XHBI-FM
- Aguascalientes, Aguascalientes; Mexico;
- Frequency: 88.7 FM
- Branding: Radio BI

Programming
- Format: All-news radio

Ownership
- Owner: Radiogrupo; (Radio Central, S.A. de C.V.);
- Sister stations: XHUVA-FM, XHERO-FM, XHUNO-FM, XHUZ-FM, XHYZ-FM

History
- First air date: September 6, 1936
- Former call signs: XEBI-AM

Technical information
- Licensing authority: CRT
- Class: C1
- ERP: 25 kW
- HAAT: 69.91 meters (229.4 ft)
- Transmitter coordinates: 21°55′08.2″N 102°15′44.2″W﻿ / ﻿21.918944°N 102.262278°W

Links
- Webcast: Listen live
- Website: binoticias.com

= XHBI-FM =

Radio station in Aguascalientes, Aguascalientes, Mexico

XHBI-FM is a radio station on 88.7 FM in Aguascalientes, Aguascalientes, Mexico. The station is owned by Radiogrupo and carries an all-news radio format known as Radio BI.

==History==
On September 6, 1936, XEBI-AM 1000 came to air for the first time. It was the first radio station in central Mexico, operating at 25 watts to cover the city of Aguascalientes. Founded by Pedro Rivas Cuéllar, the station began operating from the Rivas family home three hours a day, with many local artists.

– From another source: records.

Increased expression (1369):
PGM1, FN1, ROCK2, NUMBL, PLEKHN1, DAG1, DNAJB1, SCN5A, FKBP8, FRZB, KIAA1191, ANO6, TSPO, FILIP1L, LDHA, SLC23A2, SPINK2, ABR, STAT6, IKBKE, FBLN2, CACNA2D4, SNX13, CANT1, SS18L1,
OSGEPL1, DGAT2, RAC1, LRP6, RGS20, RPS6KA4, ARL6IP5, PTPN12, NHLRC3, MIDN, WHAMM, SWAP70, TRIM41, PRRT4, MLLT3, RUFY2, P2RX4, GRHPR, CAPN2, CDK2AP2, GALNT11, RECK, GABARAPL2, GTF2E2, PKP2,
VLDLR, GOPC, NUPR1, SRXN1, SLC19A2, ITPK1, ATG4C, LEMD2, MBOAT7, TBCEL, FBXO10, GLIPR1, WDR54, SNX21, RUNDC3A, FER, NEDD9, ANKZF1, SMOX, PKN1, NOD2, CHST3, VOPP1, CLYBL, ASB7,
UGDH, SOAT1, CDH23, FNDC3B, TSR3, CCDC159, IKBIP, ANXA2, CFAP251, TPD52, TIPARP, DNAJC16, PIGA, SPRYD3, RCOR2, KITLG, SNAPC1, SYAP1, FLNC, YIPF3, SLCO2A1, HIKESHI, AKAP9, SUZ12, TOR1AIP2,
C1orf50, RNF217, MVP, CPEB2, TCTN1, DHX57, ZDHHC9, ATP11B, ZNF395, YWHAG, PTPN22, ARFGAP3, G6PD, RAB6A, PDYN, RAMP3, GSN, RAB5A, INPP5D, PNRC1, FEZ2, ISOC2, MACO1, CBLN1, FBH1,
ETFRF1, LTBP3, DRAM2, SMAD3, PLPP5, TRAPPC6A, NTN4, PCDH7, B3GNT3, UNC119B, CDON, FGD3, SPIRE1, C5orf15, CASP8, TRIP12, BDNF, PKM, CFLAR, SLC41A1, MAPK6, SELP, GFPT1, SPIDR, RASSF5,
OS9, RNF13, KLF13, RHOB, PPME1, FCHSD1, ANKRD50, OST4, AZIN2, MAP2K1, POLK, TALDO1, C1orf226, HAX1, IGFBP4, LYVE1, ATXN7, PRRG2, RHOU, SUN1, TEF, KIAA2013, CHMP5, CALD1, MNT,
DDX55, BCL10, NUDT16, R3HDM4, ADGRF1, RASSF2, RINL, KMT5B, CCND1, RPL13A, NPEPPS, SSH1, CDC50A, ICMT, SMIM15, NABP1, MEA1, LRP10, AGPAT5, LMO7, ITGAV, MAGED1, NIPAL1, GJB4, TBC1D8B,
NOXO1, MYADM, MCF2L, ELF4, VPS13D, CAVIN3, PHLDB1, SPG21, TOR4A, CDH13, TUSC3, B3GAT3, PLD2, RPRD1A, TGFA, PRMT2, CD33, ZFR2, SRA1, GABARAP, ACTG1, KIAA1958, MPP2, ESAM, RAPGEF2,
GOLGA7, CAST, TRIP4, ADAM15, NLGN2, PLSCR3, PLEC, IER3, KMT2E, MIX23, SAP30, TPM3, PTP4A2, CHRNB1, PGF, SLC48A1, FOXO3, INSR, THSD7A, ALDOA, RRAGA, ZNF654, CREBL2, FOXF1, ALKBH5,
ECHDC1, P3H3, CYTH1, STC1, METRNL, UBE2E2, CBLN3, PLVAP, RADIL, MTPN, UGCG, MFN2, RUNDC1, SYNM, NYNRIN, KDM5C, MKRN1, LDLRAP1, MSRB1, TSC22D3, PGD, ZSWIM8, ADAM19, EZR, SRGAP3,
EID1, LRRC32, ACKR2, P2RY2, STX2, GYS1, ZNF513, CRACR2B, MMP11, FLNA, RTN4, CD34, NAGLU, CCNL1, AGL, RASSF1, MTURN, PACS1, LMLN, BPHL, SEC61G, VAPB, LRP1, FBXO4, AP5Z1,
TSC22D2, CYBC1, SREBF2, KDM5A, PGBD1, RAP1GAP2, ACOX1, CYTH3, JUND, ATP7B, TTF1, NR3C1, TULP4, ZDHHC24, CHAC1, METTL23, WDCP, SAV1, RABEP2, CARNS1, LPCAT3, CTTN, PHOSPHO1, TRIOBP, ADGRG2,
SPRY2, PTK2B, RNF207, LOXL4, RAB2B, RNF181, P4HB, GLG1, SLC12A4, KLF10, FAM162A, LRSAM1, GPX4, TBL2, GPRC5A, NIBAN1, SMIM14, PDK3, CSRP1, RIPOR3, S100A11, ASAH2, DDIT4, NDRG4, TMEM51,
TMEM179B, ARFIP1, PIGQ, SELENON, PFN2, VAMP2, ISCA1, PRAF2, ATP8B2, WDR1, CSNK1G1, INAFM2, CLCN3, CTTNBP2NL, PFKL, PCYT1B, SRR, PDGFD, VEGFA, FAM219A, PLXNA4, PARP16, TP53RK, ACBD5, FAM13B,
USE1, TNFAIP3, SOAT2, SLC27A4, EMC3, CALCOCO1, SYNPO, SFXN3, RIC8A, VSTM5, MPHOSPH6, CACFD1, PHF10, CDS2, VDAC1, HOXB3, CTSA, BLOC1S6, TSPAN17, NINJ1, PBXIP1, WNK1, TNFRSF8, OCIAD2, NRN1,
CPQ, PTGFR, WBP1L, ZBTB4, PAPSS1, GADD45A, AHCYL1, KCTD16, PHYKPL, KDELR2, ZFPM1, ECI2, RLF, LDB1, DNAJB2, SHC4, NR1H2, NECAP1, DCBLD2, GPR162, SDF2, CRY2, BAG2, PRR13, RAB18,
JUN, PXN, TECTA, ADM, CEP170, TBC1D30, VPS37A, PRUNE2, DOP1B, CBX7, PRKX, GDE1, FRMD6, ARHGAP22, SUCO, GADD45G, SIDT2, CLDN12, IL10RB, SESN2, COL12A1, ZNF292, NOP53, RUBCN, EEF2K,
PDE4B, TDRD7, TIMP2, ACSBG1, KLF2, MTCL2, PCID2, SULF1, LBH, SIRT6, ARNT2, SHC1, LNPEP, MIMS1, PTGES, GOLGA1, CHMP2A, HBEGF, EPG5, BMPR2, PGK1, JKAMP, ACER2, CCN2, CCNI,
NSUN2, SF3B1, RBPJ, IKBKG, ANKRD1, ATXN7L2, JMJD6, HPRT1, TRIM3, TMEM167B, SAMTOR, R3HDM1, FBXL14, COX7A2L, MRS2, AHNAK2, BLOC1S3, WDR26, GALK1, ERLIN2, NSUN3, HEXB, FERMT2, IL17RC, TMEM40,
QSOX1, LRRFIP1, MYO1H, TMOD3, ARID3A, ESYT2, TBC1D2, CITED2, RASSF3, PHTF1, SMURF1, KCTD11, RHBDD1, DAP, G3BP2, RAPH1, AFAP1, S100A6, KCNF1, F11R, ARSA, KLHL5, RNFT1, KTN1, GARIN1A,
GPAT3, PLA2G12A, HBP1, MYL6, PLPP1, MTTP, PLET1, HECTD2, ATOSB, MARVELD1, HOXB9, PEX6, PLAT, DUSP1, GOLGA2, EPM2AIP1, PLIN2, CHKB, CNIH1, DNAL4, ADD1, RAPGEF4, ZBTB18, SAMD4A, GNB5,
BRI3BP, MACF1, SLC25A11, ALS2CL, GOLGB1, RING1, ARHGAP28, TNFAIP2, TSPAN15, OXSR1, CLK3, POLM, PICK1, DENND4B, EAF1, LAYN, SLC25A1, SETX, SLC25A39, BHLHE40, ZBTB43, PLA2G4A, PANX2, CCDC50, KDM2A,
SPTY2D1, TSPAN33, ENDOG, TMSB10, METTL27, GDNF, DPAGT1, PCGF5, CCNG2, TINAGL1, CYLD, SNX25, PDK1, RNF6, GCH1, CDKN1B, NUMB, FAM8A1, TSNAX, PTPRE, CD53, ARHGEF12, SETD5, HACL2, SERINC1,
PALLD, ADIPOR2, SMIM3, PLOD1, RAPGEF1, MAP1LC3A, PCYT2, EXOC7, MTHFR, BROX, ANGPTL4, BEND6, PORCN, USP53, ACOX3, PHC3, NR1D1, NPHP3, TMEM154, MYC, RAP2A, MGST2, GMPPA, THBD, LMF1,
LPIN2, ARAF, BCL9L, CCDC9B, ZFAND2A, REST, S1PR1, YPEL5, CARHSP1, CWC25, TCIM, DNAJC21, MAN1A1, PROSER2, TNFRSF18, ARHGEF11, MOV10L1, NTRK2, AGBL5, GDI1, CEPT1, DCAF11, RNF39, PTRH1, PTTG1IP,
FNDC3A, KDM7A, FOSL2, GSAP, SULF2, ABCB6, SH2D5, P4HA2, CDKN1A, PKD1, ABI2, SOCS3, UFSP2, HIF1A, CCDC66, TNFRSF9, RPL18A, TMEM230, SNAPIN, TNC, RALGAPA2, TMEM63B, SIKE1, SYT17, ZMYM2,
EGLN3, SLC67A2, CLIC4, EPS15L1, NISCH, NUCB2, ANXA7, ARHGEF28, PER3, PDLIM5, RARG, GPR35, FBXO42, RIN1, RNF126, SLC45A3, GRHL2, KCNE3, SRI, NDFIP1, GPR107, TK2, BCL2L2, PXDC1, ENTPD1,
ZSWIM6, ABCD4, RAB5B, GCC1, PFKP, TMED4, TSPAN12, CTSD, EVI5L, ARF4, FBXW9, DDX17, PALM2AKAP2, AP5B1, PRSS22, ACYP1, MBNL2, TRPC1, HDAC6, CNOT7, ARID2, SLC2A1, TMEM175, GPR108, TBC1D23,
MAML1, ARHGAP23, PLA2G7, WBP1, GML, SLC16A11, DST, ZNF609, C6orf120, ISG20, GAPDH, NICOL1, MARF1, EDEM2, BCAR1, FXYD5, COPZ2, RUSC2, CNRIP1, SPSB1, TASOR, PLAUR, CSNK1A1, FBXO21, JARID2,
AP3M1, TEX264, ZDHHC12, AGPAT2, C5orf22, SEC16A, SHROOM4, CCDC137, CENPB, RNF11, ITGB3, ZNF106, TNNC1, ITM2B, DUSP14, VMA22, IKZF2, ITGA7, ECSIT, MYO9A, RHOBTB1, LIMS2, MECP2, FZD7, SIPA1L1,
GADD45B, ERO1A, ORAI1, PPOX, NAP1L4, KANK2, SLC35A2, FYTTD1, SORBS2, JMY, CCNL2, ADAM9, MEGF8, IL13RA1, FBXL20, PLEKHB2, CHST1, SPAG9, HAGHL, ANXA4, FPGT, NAMPT, ARL8A, HSD3B7, PRKAB2,
APLN, PDPR, DMTN, LLGL1, TP53INP2, XPNPEP2, PRELID1, ERC2, HM13, CLK2, SQLE, DTX2, EIF4EBP1, METTL21A, KIF2A, CDA, RGS2, SGMS2, MPZL3, SBNO2, TRIB3, RAB24, CRHBP, ZFAND6, EIF1B,
FASTK, MAFF, ANXA3, SLC41A2, PTCH1, CCN1, PROCR, CRIM1, WDFY1, ODAPH, GALNT3, PRKCH, XYLT2, SIGMAR1, TRIM16, TMBIM6, SMAD7, MLLT11, RFK, ALG9, FHL2, VPS13B, CTXND1, TBC1D1, CIART,
ACP6, MTHFD1L, ADGRF5, NADK2, GHRL, KIAA0319L, RSRP1, PLOD2, FAM114A2, MXI1, UGP2, CYTH4, ZMIZ1, ARHGDIB, ATG9A, DNAJC5, DIPK2A, DUSP10, DIABLO, DOCK5, STOM, ZNF516, TLE3, TRPT1, GRAMD4,
BORCS8, MMS19, P2RX7, FAM114A1, CD47, MALRD1, PIP5K1A, CORO1B, FLAD1, TMEM260, NDUFS3, PGRMC2, H6PD, EPHA4, PGAM1, PLAU, LPIN3, ARPC1A, CALML4, ACKR3, KIAA1671, NMT2, ITGB4, C8orf48, CD55,
PPP1R13L, BACH2, SLC37A4, ODR4, CDC42BPB, NECTIN2, LRP5, SMTNL2, RAB34, SLC26A1, SDCBP2, CROCC, ZC3H7A, CYP26B1, SERTAD1, HGS, LRBA, FLT4, TUBA1A, SELENOM, F2R, RARA, FAM3A, TANK, NAGA,
MAST4, ARIH2, NAB2, RPS27A, ESD, CCDC186, CHD2, STRIP1, ZDHHC5, CD81, PLXNA2, LGALS3, USP8, KDM4B, CLN8, FBXL2, TMEM45A, NHSL3, DYNLT3, NCAM1, POLR3G, LONP1, CHSY1, SYNE1, CNN2,
CNTNAP1, SGTB, EPM2A, RNF144B, MAPK8IP3, HK1, TXNIP, FAM3C, ATRNL1, PFKM, OCRL, PEAR1, DNAAF9, EMP1, PTPRF, FKBP1B, SMG6, PPP1R12B, CAPN5, TMEM115, NDUFV3, IQCC, DNHD1, ACP2, MUSTN1,
FYN, CHPF2, DDAH1, AJUBA, ZSWIM4, ACBD3, LXN, RNF14, KLK8, KCNA1, BCORL1, KATNIP, FBXO32, ELAC1, PTGIS, HOGA1, NFKBIZ, ALG11, HIGD1A, TTYH3, C19orf33, COBL, TCTA, LAMC3, SEMA4G,
RNF145, ADIPOR1, IFT172, PPP1R3B, RAB11FIP5, PLA2G15, VIL1, LEPROT, PCTP, TOM1, ELL, NARF, CD44, TMEM63A, DDR2, UBE2O, SNCA, DENND10, INF2, TJP2, FES, PECAM1, SPRED3, ATP8A1, USP22,
ATXN7L1, GAK, MRGPRE, BLVRB, KHNYN, ITPRIPL2, FAM234A, ACVR1B, RNF128, STK39, PTGS2, MFAP3L, PTPN23, ALAS1, JUNB, TBKBP1, KDELR3, RHOA, MCUB, PPP1R15A, EXOC6, HGSNAT, KLF6, ASPH, APOLD1,
SCP2, ST3GAL2, WFS1, ZFYVE27, MSI2, BST1, MAP3K1, RNF130, RIPK3, APPL2, HCFC1R1, ERRFI1, DHH, AMOTL2, LRRK1, ARPC5, JCAD, PARP3, MAN2B2, ZFYVE1, TMEM65, BMP4, PNPLA8, PARP6, NUDT18,
TSHZ3, TMEM170B, PGRMC1, TNKS, BCL2L11, MYO9B, OTUD1, SLC9D1, CAMK2D, NCSTN, GLT8D1, EGLN1, INSIG2, TRPM4, POLR2D, CAMTA2, NEK1, MTSS1, LITAF, PPARD, MCRIP1, PHLDA1, SLC27A3, RPL7, EEIG2,
SLC2A8, BSG, KANK3, TMEM184B, MAP3K20, MED21, ADPGK, UVSSA, SARS1, EFCAB3, NDRG1, CCDC28A, IGF1R, UBALD1, ULK3, PLEKHA2, RRAS, ADAM17, APBA3, DLC1, PFKFB3, MYO7A, MEX3D, DPEP2, TTC12,
DYRK1B, FADS3, G6PC3, DIXDC1, RCOR1, ADAMTS4, IRGQ, MINK1, BRAT1, NOCT, FBXL5, PLIN3, FBXL17, SLC30A9, MBOAT2, LAMC2, KDM3A, PSAP, SIRT5, ANKRD37, WDPCP, ITSN2, ANP32A, EMILIN2, COXFA4L3,
BNIP1, PALS1, DCTN3, SPRED2, ZNF688, ZNF653, PRNP, TCN2, NKIRAS2, ENTPD5, DSEL, FAM107A, GPRC5B, OGA, TMEM60, CELF2, TBC1D9, ABCA1, TMSB4X, PLXNB2, DHRS1, SRGN, TPM4, DHRS9, ABHD18,
SLC20A1, NAA80, MIF, ZBTB38, MAPK8, RBFOX2, CNP, TMEM71, CUL9, CISD3, DNAJB4, NID1, TENM4, CYP19A1, NATD1, ALOX5AP, MERTK, TBC1D24, PIM2, OSTF1, FLT1, C9orf72, KDM5B, CYRIB, CNKSR3,
ARRDC3, RNASEL, PTPRJ, STX7, FTL, LMBR1L, TNK2, ATG9B, TMEM134, BNIP3L, DPF1, BHLHE41, HMGCL, BCL6B, SERTAD2, FAM168A, COPG1, SH3YL1, F2RL2, ERP29, GPR146, IL24, PEAK1, CHD9, PKDCC,
HDAC9, CIRBP, MAP2K4, KLHL21, HAPLN4, KIFAP3, TLCD3A, C15orf62, CNOT12, RSBN1, ZBTB7B, STAMBP, KLHL26, OGT, NLRC5, LMAN1L, ME2, TET2, CYB5R3, ADAM8, TMEM59, CUL4A, P4HA1, PGP, KCTD5,
CRYZ, RUNDC3B, NGEF, GBE1, RND1, TPM1, MAP6, ZNF462, FAU, SLC30A7, LATS2, C1orf198, TPBG, TTC9, TRIB1, TRIM2, SARAF, CARD19, OSBPL5, ACVRL1, MAFG, FAM167A, MINDY2, ITPKC, SDC4,
VCL, RNF19A, PTGER4, PARP4, PTPRN, S100A10, GZF1, FAM117B, KCTD9, DOCK7, AHNAK, DHRS7, WIPI2, PRDM16, RAP1GDS1, XPNPEP1, VHL, DUSP4, TGFBR2, IER3IP1, MSLN, SRSF5, RRAS2, HK2, HMOX1,
DUSP5, NRXN3, ATF3, SCCPDH, RETREG1, MAX, ITGB1, TCF25, SLC16A13, DAAM1, BNIP3, CLK1, KLF3, PHF1, IFNAR1, ARPC2, PSMD8, MXRA8, PGM2L1, RPS14, FMN1, RPS5, PHACTR4, CASP6, INPP5K,
SHB, OAF, STK25, SLC25A36, TP53I11, TSPYL2, SH3BGRL3, ATF7, PTPRK, COPE, FST, KDM6B, TPI1, CLOCK, YPEL3, PODXL, CTNND1, PGLYRP1, MRPL24, CMAS, TSKU, RGS16, PPP1R3E, SERPINE1, TMX4,
ANKIB1, RORA, RIOK3, TSC22D1, ZBTB25, CGNL1, AMN1, FLNB, WSB1, ABCC1, MXD4, ZNF446, MYH9, CCND3, HILPDA, GBA1, MICALL1, ACTN1, PAFAH1B3
Set: CPC006 MCF7 6H-pp-30-11.1
Species: Homo sapiens
Database: Enrichr library LINCS L1000 Chem Pert
Set type: genes differentially expressed after treatment with a drug or compound
Resource: https://clue.io/

Up-regulated or higher (49):
ABI2, ADARB1, ADD3, AGK, AKAP13, ALG8, AMDHD2, APAF1, APEH, ASCL1, ATP2A3, BIRC2, CACNA1G, CAPN1, CAPN10, CAPN3, CASKIN2, CCDC144A, CCNA2, CD3E, CDC42EP1, CDC5L, CENPN, CEP76, CLASP2,
CLEC4A, CNOT1, COPZ1, CRELD2, DACT1, DECR2, DUSP7, DYNC1LI2, ELP4, FBXO11, FCN1, FRS2, GGCX, GPER1, GRK6, ITGA7, JAG2, KDSR, LYRM1, NR3C1, PLS1, PRPF18, PSPH, SPICE1

Down-regulated or lower (58):
- ABHD2 (abhydrolase domain containing 2, acylglycerol lipase)
- AIP (AHR interacting HSP90 co-chaperone)
- AJAP1 (adherens junctions associated protein 1)
- AKR1C1 (aldo-keto reductase family 1 member C1)
- ARFIP1 (ARF interacting protein 1)
- ARPC5 (actin related protein 2/3 complex subunit 5)
- ASGR1 (asialoglycoprotein receptor 1)
- ATP2B1 (ATPase plasma membrane Ca2+ transporting 1)
- BABAM2 (BRISC and BRCA1 A complex member 2)
- BATF (basic leucine zipper ATF-like transcription factor)
- BLTP2 (bridge-like lipid transfer protein family member 2)
- BSPRY (B-box and SPRY domain containing)
- BZW1 (basic leucine zipper and W2 domains 1)
- C3 (complement C3)
- CALML5 (calmodulin like 5)
- CAMK2A (calcium/calmodulin dependent protein kinase II alpha)
- CD55 (CD55 molecule (Cromer blood group))
- CDK10 (cyclin dependent kinase 10)
- COBLL1 (cordon-bleu WH2 repeat protein like 1)
- CPNE6 (copine 6)
- CROCC (ciliary rootlet coiled-coil, rootletin)
- CRYZL1 (crystallin zeta like 1)
- CYLD (CYLD lysine 63 deubiquitinase)
- DPP6 (dipeptidyl peptidase like 6)
- EED (embryonic ectoderm development)
- EGFL6 (EGF like domain multiple 6)
- EPB41L1 (erythrocyte membrane protein band 4.1 like 1)
- ETV3 (ETS variant transcription factor 3)
- EXOSC2 (exosome component 2)
- EXOSC4 (exosome component 4)
- EXTL3 (exostosin like glycosyltransferase 3)
- F8 (coagulation factor VIII)
- FKBP4 (FKBP prolyl isomerase 4)
- FNBP1 (formin binding protein 1)
- FOXO1 (forkhead box O1)
- GABRQ (gamma-aminobutyric acid type A receptor subunit theta)
- GRAMD4 (GRAM domain containing 4)
- HLA-B (major histocompatibility complex, class I, B)
- HOXA10 (homeobox A10)
- HS3ST1 (heparan sulfate-glucosamine 3-sulfotransferase 1)
- HSF1 (heat shock transcription factor 1)
- IARS2 (isoleucyl-tRNA synthetase 2, mitochondrial)
- KLHL21 (kelch like family member 21)
- KXD1 (KxDL motif containing 1)
- LPGAT1 (lysophosphatidylglycerol acyltransferase 1)
- MICALL1 (MICAL like 1)
- MRPL19 (mitochondrial ribosomal protein L19)
- NFE2L2 (NFE2 like bZIP transcription factor 2)
- NIPSNAP2 (nipsnap homolog 2)
- NPC1 (NPC intracellular cholesterol transporter 1)
- NUSAP1 (nucleolar and spindle associated protein 1)
- PRR15L (proline rich 15 like)
- RFC2 (replication factor C subunit 2)
- SESN1 (sestrin 1)
- SLC19A4P (solute carrier family 19 member 4, pseudogene)
- SPEN (spen family transcriptional repressor)
- TUBB6 (tubulin beta 6 class V)
- URI1 (URI1 prefoldin like chaperone)
Organism: Homo sapiens
Source: Harmonizome dataset CMAP Signatures of Differentially Expressed Genes for Small Molecules
Set type: small molecule perturbation
Association: gene-small molecule associations by differential expression of gene following small molecule perturbation
Measurement: gene expression by microarray

Increased expression (99):
NOX1 OPLAH KIF1C SULT1E1 PRELID3A CCL18 MAG ADRB1 PVT1 LHX1 IBA57 CAV2 HOXA1 APOBEC1 CES3 B9D2 MEP1B SLC12A8 EGOT FGF16 SLC22A7 RARRES2 FGF20 KCNG1 IFI6
LEF1 EPHB2 CADM4 VCX2 HTR1B ADIRF TAS2R4 ARG1 ZNF225 CMAHP TDRD12 SLC22A1 TAP2 TAS2R14 ANGPT4 TRD RPL7 POM121L9P DESI2 ATP2B3 SLC4A8 TACR1 CAMP PRDX2 ABHD2
EXT1 IGL POU6F2 IGLL1 DSC3 APOD MOB3B SLC23A2 CXCR3 CST8 EDDM3B TONSL SFTPA2 AICDA DCBLD2 OPTN WNT8B CDC42EP4 HLA-DPA1 CCDC70 PCDH9 NCAM1 CD177 BORCS6 GABRG3
RCE1 IGFBP5 CDK19 BCAS3 CRAT ZSCAN32 CBLIF GPM6B CD300C UGT2B17 NDRG2 DTX2P1-UPK3BP1-PMS2P11 BPY2 SLAMF7 COL4A3 RTEL1 DRC3 ACVR1B MST1 SLCO2A1 SLC6A20 ADAM28 ITPR2 TEAD3

Decreased expression (99):
ACADSB SPATA2L GABRA4 STAG3L4 MXD3 CD79A GALNT6 KIAA0753 TRIM68 TCTA ZFP30 TCTN1 TUBA3C TWIST1 STEAP1 APBB1IP DCAF13 C1orf159 CHST4 FBXL7 ZNF668 ZKSCAN8 SCUBE3 ASPSCR1 COPG2IT1
BAG4 BTF3P11 ZNF286A HOXC10 IRX5 PFN2 CHAC1 DDX31 TIMP2 SRPX GIT1 CDK20 ANXA2P3 CAMKMT MUC2 ZNF10 PRDM12 CYP17A1 SLC68A1 SH2D4A ABCC2 GAREM1 CD37 WT1-AS SOX12
CASS4 CDKL1 IGH TTC23 CNR2 STX5 HOXA6 RBFOX1 PDE7B INPP5E GSDMD VHL SIT1 GPR35 CEP15 H2AC13 ABL2 HOXC8 DZANK1 PRF1 NNAT POLH CEP131 KANSL1L ADORA3
SAV1 PLA2G12A C8A ZNF675 NCS1 GABRA2 PLA2G7 B4GALT2 TLR8 ZDHHC14 RAP1GAP2 BTBD18 GLRA1 IBSP PMFBP1 RIGI TRPC5 GABRR2 ANO2 PRDM13 GPATCH2L SFRP5 CLCN5 RPL23AP32

Set: scopolamine-3018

In the 1940s, the station linked up to Radio Programas de México, gaining access to national advertisers and the programming of Mexico City stations XEW and XEQ. The station then moved to 790 kHz. It also increased its power to 1 kW. By the end of World War II, the station had a magnetic tape recorder.

In 1950, XEYZ-AM, a station which Rivas partly owned for some time, came to air, and in 1958, Rivas bought competing station XERO (now XHERO-FM 98.9). By 1970, the group also included XEUVA-AM. The group grew again in the late 1980s with the sign-on of XHUZ-FM, becoming known as Radiogrupo. With the sign-on of XHUNO-FM and later the reacquisition of XEYZ-AM, Radiogrupo would grow to own six stations in Aguascalientes.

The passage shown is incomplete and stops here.